═════ DATA SUPPLIED ═════
Reaction class: N1a-N1b:*-C1c:C1b-C1b
KEGG reaction class RC00217 (atom-type changes at the reaction centre, the different atoms and the matched atoms)

[Substrate-product pairs]
- L-2,3-Diaminopropanoate / N-[(2S)-2-Amino-2-carboxyethyl]-L-glutamate
- beta-Alanine / beta-Alanopine
- Glycine / N-(Carboxymethyl)-D-alanine
- Protein lysine / Protein N6-(1-hydroxy-2-oxopropyl)-L-lysine
- L-Ornithine / N5-(L-1-Carboxyethyl)-L-ornithine
- L-Lysine / N6-(L-1,3-Dicarboxypropyl)-L-lysine
- Taurine / Tauropine

[Reactions]
- N-[(2S)-2-Amino-2-carboxyethyl]-L-glutamate + NAD+ + H2O <=> 2-Oxoglutarate + L-2,3-Diaminopropanoate + NADH + H+ (R11655)
- beta-Alanopine + NAD+ + H2O <=> beta-Alanine + Pyruvate + NADH + H+ (R00906)
- N-(Carboxymethyl)-D-alanine + NAD+ + H2O <=> Glycine + Pyruvate + NADH + H+ (R00368)
- Protein N6-(1-hydroxy-2-oxopropyl)-L-lysine + H2O <=> Protein lysine + Lactate (R11563)
- N5-(L-1-Carboxyethyl)-L-ornithine + NADP+ + H2O <=> L-Ornithine + Pyruvate + NADPH + H+ (R00666)
- N6-(L-1,3-Dicarboxypropyl)-L-lysine + NAD+ + H2O <=> L-Lysine + 2-Oxoglutarate + NADH + H+ (R00715)
- Tauropine + NAD+ + H2O <=> Taurine + Pyruvate + NADH + H+ (R01683)
- N6-(L-1,3-Dicarboxypropyl)-L-lysine + NADP+ + H2O <=> L-Lysine + 2-Oxoglutarate + NADPH + H+ (R00716)

[Pathways]
- Lysine biosynthesis (rn00300)
- Lysine degradation (rn00310)
- Biosynthesis of various siderophores (rn00975)
- Biosynthesis of various antibiotics (rn00998)
- Metabolic pathways (rn01100)
- Biosynthesis of secondary metabolites (rn01110)
- Biosynthesis of amino acids (rn01230)

[Orthologs]
- saccharopine dehydrogenase (NAD+, L-lysine forming) [EC:1.5.1.7] (K00290)
- alpha-aminoadipic semialdehyde synthase [EC:1.5.1.8 1.5.1.9] (K14157)
- N-[(2S)-2-amino-2-carboxyethyl]-L-glutamate dehydrogenase [EC:1.5.1.51] (K21721)
Pathway figure: Molecular functions of long non-coding RNAs (lncRNAs) at different stages of prostate cancer, from prostate adenocarcinoma (A) to ongoing castration resistance (B) to a castration-resistant state (C)
Paper: Current Insights into Long Non-Coding RNAs (LncRNAs) in Prostate Cancer. Maria A. Smolle, et al. Int J Mol Sci. 2017 Feb;18(2):473. PMC5344005, F1
Possible Homo sapiens genes, matched automatically to the figure's text: ERG, EZH2, CKS2, PCAT5, PC, SMAD3, SFN, CTBP1-AS, AR, DANCR, IH, MEG3, ZNF217, LNCRNA-ATB, TH, MDM2, PCA3, PRUNE2, PCAT29

Caption: Molecular functions of long non-coding RNAs (lncRNAs) at different stages of prostate cancer, from prostate adenocarcinoma (A) to ongoing castration resistance (B) to a castration-resistant state (C). Dashed squares signify reduced or downregulated proteins/lncRNAs or genes, whilst solid boxes indicate overexpressed or upregulated proteins/lncRNAs or genes. Solid lines signify an active pathway, and dashed lines an inactive pathway. LncRNAs are framed by red, angular shaped boxes. Genes and proteins are framed by white boxes with blunt edges. DANCR: differentiation antagonising non-protein coding RNA; MEG3: lncRNA Maternally expressed gene 3; PCA3: prostate cancer antigen 3; DRAIC: Downregulated RNA in cancer; PCAT29: Prostate cancer-associated transcript 29; GAS5: growth arrest-specific 5; CTBP1-AS: C-terminal binding protein 1-antisense; PCGEM: prostate cancer gene expression marker 1; MALAT-1: metastasis-associated lung adenocarcinoma transcript-1; NEAT1: nuclear-enriched abundant transcript 1; PCAT5: prostate cancer-associated transcript 5; SChLAP1: Second chromosome locus associated with prostate-1; HOTAIR: HOX transcript antisense RNA; SOCS2-AS1: cytokine signalling 2-antisense transcript 1; TIMP 2/3: tissue inhibitor of metalloproteinase; EZH2: enhancer of zeste homolog; ZNF217: zink finger protein 217; ZEB1: zinc-finger E-box binding homeobox 1; PRUNE2: prune homolog 2; NKX3-1: homeobox protein Nkx-3.1; FOXA1: Forkhead box protein A1; BCL4: B-cell lymphoma like-2 like protein 4; SMAD3: Mothers against decapentaplegic homolog 3; CTBP1: C-terminal binding protein 1-antisense; HDAC-Sin3A: histone decarboxylase paired amphipathic helix protein Sin3a complex; TMEM48: transmembrane Protein 48; CKS2: cyclin-dependent kinases regulatory subunit 2; hnRNP A1: heterogeneous nuclear ribonucleoprotein A1; U2AF65: U2 Small Nuclear RNA Auxillary Factor 2; DAB2IP: disabled homolog 2-interacting protein; TMPRSS2: transmembrane Protease, Serine 2; ERG: ETS-(E-twenty-six) related gene; SWI/SFN complex: SWItch/Sucrose Non-Fermentable complex; TNSF10: tumour necrosis factor superfamily member 10; MDM2: mouse double minute 2 homolog.
polypeptide-N-acetylgalactosamine transferase (rxn17596): UDP-N-acetyl-D-galactosamine + POLYPEPTIDE <=> UDP + N-ACETYL-D-GALACTOSAMINYL-POLYPEPTIDE. EC 2.4.1.41; MetaCyc 2.4.1.41-RXN; also called UDP-GalNAc:polypeptide N-acetylgalactosaminyl transferase; UDP-GalNAc:polypeptide N-acetylgalactosaminyltransferase; UDP-N-acetyl-D-galactosamine:polypeptide N-acetylgalactosaminyl-transferase; UDP-N-acetyl-alpha-D-galactosamine:polypeptide N-acetylgalactosaminyltransferase; not balanced as written (CPDFORMERROR)
unnamed reaction (rxn46860): UDP-GalNAc + Glycoprotein-L-serine-or-L-threonine <=> UDP + H+ + D-Gal-NAc--Glycoproteins. EC 2.4.1.41; MetaCyc 2.4.1.41-RXN
UDP-D-galacturonate:1,4-alpha-poly-D-galacturonate 4-alpha-D-galacturonosyltransferase (rxn06659): UDP => UDPgalacturonate. EC 2.4.1.43; KEGG R04343; MetaCyc 2.4.1.43-RXN; Rhea 13573, 13574, 13575, 13576; also called UDP galacturonate-polygalacturonate alpha-galacturonosyltransferase; UDP-D-galacturonate:(1->4)-alpha-poly-D-galacturonate 4-alpha-D-galacturonosyltransferase; polygalacturonate 4-alpha-galacturonosyltransferase; uridine diphosphogalacturonate-polygalacturonate alpha-galacturonosyltransferase; not balanced as written (MI:C:-6/H:-8/O:-6)
UDP-D-galacturonate:1,4-alpha-poly-D-galacturonate 4-alpha-D-galacturonosyltransferase (rxn06879): UDPgalacturonate <=> UDP + Pectin. EC 2.4.1.43; KEGG R05191, R06278; also called 4-alpha-D-galacturonosyltransferase; UDP-D-galacturonate:1,4-alpha-poly-D-galacturonate; not balanced as written (MI:C:20/H:26/O:18/R:2|CI:-2)
UDP-D-galacturonate:1,4-alpha-poly-D-galacturonate 4-alpha-D-galacturonosyltransferase (rxn15573): UDPgalacturonate <=> UDP + Pectate. EC 2.4.1.43; KEGG R06072; not balanced as written (MI:C:12/H:15/O:13|CI:-3)
UDP galacturonate-polygalacturonate alpha-galacturonosyltransferase (rxn17597): UDP => UDPgalacturonate. EC 2.4.1.43; KEGG R04343; MetaCyc 2.4.1.43-RXN; Rhea 13573, 13574, 13575, 13576; also called UDP-D-galacturonate:(1->4)-alpha-poly-D-galacturonate 4-alpha-D-galacturonosyltransferase; UDP-D-galacturonate:1,4-alpha-poly-D-galacturonate 4-alpha-D-galacturonosyltransferase; polygalacturonate 4-alpha-galacturonosyltransferase; uridine diphosphogalacturonate-polygalacturonate alpha-galacturonosyltransferase; not balanced as written (MI:C:-6/H:-8/O:-6); obsolete duplicate of rxn06659
UDPgalactose:lipopolysaccharide 3-alpha-D-galactosyltransferase (rxn06068): UDP-galactose + LPS <=> UDP + 3-alpha-D-Galactosyl-[lipopolysaccharide glucose]. EC 2.4.1.44; KEGG R01997; also called UDP-alpha-D-galactose:lipopolysaccharide 3-alpha-D-galactosyltransferase; not balanced as written (CPDFORMERROR)
uridine diphosphate galactose:lipopolysaccharide alpha-3-galactosyltransferase (rxn17598): UDP-galactose + Lipopolysaccharides <=> UDP + 3-alpha-D-Galactosyl-[lipopolysaccharide glucose]. EC 2.4.1.44; MetaCyc 2.4.1.44-RXN; also called UDP-galactose:lipopolysaccharide 3-alpha-D-galactosyltransferase; UDP-galactose:lipopolysaccharide alpha,3-galactosyltransferase; UDP-galactose:polysaccharide galactosyltransferase; lipopolysaccharide 3-alpha-galactosyltransferase; not balanced as written (MI:C:-163/H:-283/N:-2/O:-89/P:-4|CI:9)
RXN0-5124.c (rxn26112): UDP-galactose + glucosyl-(heptosyl)3-Kdo2-lipid A-bisphosphate <=> UDP + H+ + galactosyl-glucosyl-(heptosyl)3-Kdo2-lipid A-bisphosphate. EC 2.4.1.44; dG'0 -2.4 +/- 0.6 kcal/mol (eQuilibrator); MetaCyc RXN0-5124
RXN0-5125.c (rxn26113): galactosyl-glucosyl-(heptosyl)3-Kdo2-lipid A-bisphosphate + UDP-GLUCOSE <=> UDP + H+ + galactosyl-(glucosyl)2-(heptosyl)3-Kdo2-lipid A-bisphosphate. EC 2.4.1.44; dG'0 -2.1 +/- 0.5 kcal/mol (eQuilibrator); MetaCyc RXN0-5125
RXN0-5125.c.metaexp.CPD-12575 (rxn37437): UDP-glucose + galactosyl-glucosyl-(heptosyl)3-Kdo2-lipid A-bisphosphate <=> UDP + H+ + galactosyl-(glucosyl)2-(heptosyl)3-Kdo2-lipid A-bisphosphate. EC 2.4.1.44, 2.4.1.73; dG'0 -1.4 +/- 0.6 kcal/mol (eQuilibrator); MetaCyc RXN0-5125
unnamed reaction (rxn41869): glucosyl-(heptosyl)3-Kdo2-lipid A-bisphosphate + UDP-D-galactopyranose <=> UDP + H+ + galactosyl-glucosyl-(heptosyl)3-Kdo2-lipid A-bisphosphate. EC 2.4.1.44; dG'0 -3.0 +/- 0.5 kcal/mol (eQuilibrator); MetaCyc RXN0-5124
UDPgalactose:2-(2-hydroxyacyl)sphingosine 1-beta-D-galactosyl transferase (rxn06653): UDP-galactose + 2-(2-Hydroxyacyl)sphingosine <=> UDP + H+ + 1-(beta-D-Galactosyl)-2-(2-hydroxyacyl)sphingosine. EC 2.4.1.45; KEGG R04322; also called UDP-alpha-D-galactose:2-(2-hydroxyacyl)sphingosine 1-beta-D-galactosyltransferase; UDPgalactose:2-(2-hydroxyacyl)sphingosine 1-beta-D-galactosyl
UDP-galactose:ceramide galactosyltransferase (rxn17599): UDP-galactose + 2-2-HYDROXYACYLSPHINGOSINE <=> UDP + H+ + 1-BETA-D-GALACTOSYL-2-2-HYDROXYACYLS. EC 2.4.1.45; MetaCyc 2.4.1.45-RXN; also called 2-hydroxyacylsphingosine 1-beta-galactosyltransferase; UDP-galactose:2-(2-hydroxyacyl)sphingosine 1-beta-D-galactosyl-transferase; UDP-galactose:2-2-hydroxyacylsphingosine galactosyltransferase; UDPgalactose-2-hydroxyacylsphingosine galactosyltransferase
UDPgalactose:1,2-diacylglycerol 3-beta-D-galactosyltransferase (rxn06220): UDP-galactose + 1,2-Diacyl-sn-glycerol <=> UDP + H+ + MGDG. EC 2.4.1.46; KEGG R02691
UDP galactose-1,2-diacylglycerol galactosyltransferase (rxn17600): UDP-galactose + 1,2-Diacyl-sn-glycerol <=> UDP + H+ + D-Galactosyl-12-diacyl-glycerols. EC 2.4.1.46; MetaCyc 2.4.1.46-RXN; also called 1,2-diacylglycerol 3-beta-galactosyltransferase; 1beta-MGDG; MGDG synthase; UDP-galactose-diacylglyceride galactosyltransferase
UDP galactose-1,2-diacylglycerol galactosyltransferase (rxn17601): UDP-galactose + 1,2-Diacyl-sn-glycerol <=> UDP + H+ + D-Galactosyl-12-diacyl-glycerols. EC 2.4.1.46; MetaCyc 2.4.1.46-RXN; also called 1,2-diacylglycerol 3-beta-galactosyltransferase; 1beta-MGDG; MGDG synthase; UDP-galactose-diacylglyceride galactosyltransferase; obsolete duplicate of rxn17600
unnamed reaction (rxn44722): UDP-D-galactopyranose + 1-oleoyl-2-palmitoyl-glycerol <=> UDP + H+ + 1-(9Z-octadecenoyl)-2-hexadecanoyl-3-O-beta-D-galactosyl-sn-glycerol. EC 2.4.1.46; dG'0 -3.0 +/- 0.5 kcal/mol (eQuilibrator); MetaCyc RXN-16027; Rhea 48496, 48497, 48498, 48499
UDP-galactose:N-acylsphingosine D-galactosyltransferase (rxn01090): UDP-galactose + Ceramide <=> UDP + H+ + Cerebroside. EC 2.4.1.47; KEGG R01500, R06277; also called UDP-alpha-D-galactose:N-acylsphingosine D-galactosyltransferase; UDPgalactose:N-acylsphingosine D-galactosyltransferase
N-acylsphingosine galactosyltransferase (rxn17602): UDP-galactose + Ceramides <=> UDP + H+ + A-GALACTOSYLCERAMIDE. EC 2.4.1.47; MetaCyc 2.4.1.47-RXN; also called UDP galactose-N-acylsphingosine galactosyltransferase; UDP-galactose:N-acylsphingosine D-galactosyltransferase; uridine diphosphogalactose-acylsphingosine galactosyltransferase; not balanced as written (MI:C:15/H:29/R:-1)
unnamed reaction (rxn43588): 2-2-HYDROXYACYLSPHINGOSINE + UDP-D-galactopyranose <=> UDP + H+ + 1-BETA-D-GALACTOSYL-2-2-HYDROXYACYLS. EC 2.4.1.47; MetaCyc 2.4.1.45-RXN
GDP-mannose:heteroglycan 2-alpha-D-mannosyltransferase (rxn06479): GDP-mannose + Heteroglycan <=> GDP + 2-alpha-D-Mannosylheteroglycan. EC 2.4.1.48; KEGG R03768; also called GDPmannose:heteroglycan 2-(or 3-)-alpha-D-mannosyltransferase; not balanced as written (CPDFORMERROR)
Camouflage response pathway and regulation of crf expression by altering light exposure and ethanol
Corticotropin-Releasing Factor Critical for Zebrafish Camouflage Behavior Is Regulated by Light and Sensitive to Ethanol. Mahendra Wagle, et al. J Neurosci. 2011 Jan 5;31(1):214-224. PMC3030280, F11

Camouflage response pathway and regulation of crf expression by altering light exposure and ethanol. A, Schematic showing the involvement of CRF-POMC pathway in promoting melanosome dispersal in melanocytes by raising the cAMP levels through action of α-MSH. Light-induced aggregation involves the action of NA and MCH. Ethanol targets the CRF-POMC pathway to promote melanosome dispersal. B, Both dark and ethanol require the cAMP and ERK pathways to induce crf expression.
═════
All lines in the data above from the one with "- Biosynthesis of various siderophores" through the one with "Possible Homo sapiens" must be repeated exactly, and no others.

RESPONSE BOX |
- Biosynthesis of various siderophores (rn00975)
- Biosynthesis of various antibiotics (rn00998)
- Metabolic pathways (rn01100)
- Biosynthesis of secondary metabolites (rn01110)
- Biosynthesis of amino acids (rn01230)

[Orthologs]
- saccharopine dehydrogenase (NAD+, L-lysine forming) [EC:1.5.1.7] (K00290)
- alpha-aminoadipic semialdehyde synthase [EC:1.5.1.8 1.5.1.9] (K14157)
- N-[(2S)-2-amino-2-carboxyethyl]-L-glutamate dehydrogenase [EC:1.5.1.51] (K21721)
Pathway figure: Molecular functions of long non-coding RNAs (lncRNAs) at different stages of prostate cancer, from prostate adenocarcinoma (A) to ongoing castration resistance (B) to a castration-resistant state (C)
Paper: Current Insights into Long Non-Coding RNAs (LncRNAs) in Prostate Cancer. Maria A. Smolle, et al. Int J Mol Sci. 2017 Feb;18(2):473. PMC5344005, F1
Possible Homo sapiens genes, matched automatically to the figure's text: ERG, EZH2, CKS2, PCAT5, PC, SMAD3, SFN, CTBP1-AS, AR, DANCR, IH, MEG3, ZNF217, LNCRNA-ATB, TH, MDM2, PCA3, PRUNE2, PCAT29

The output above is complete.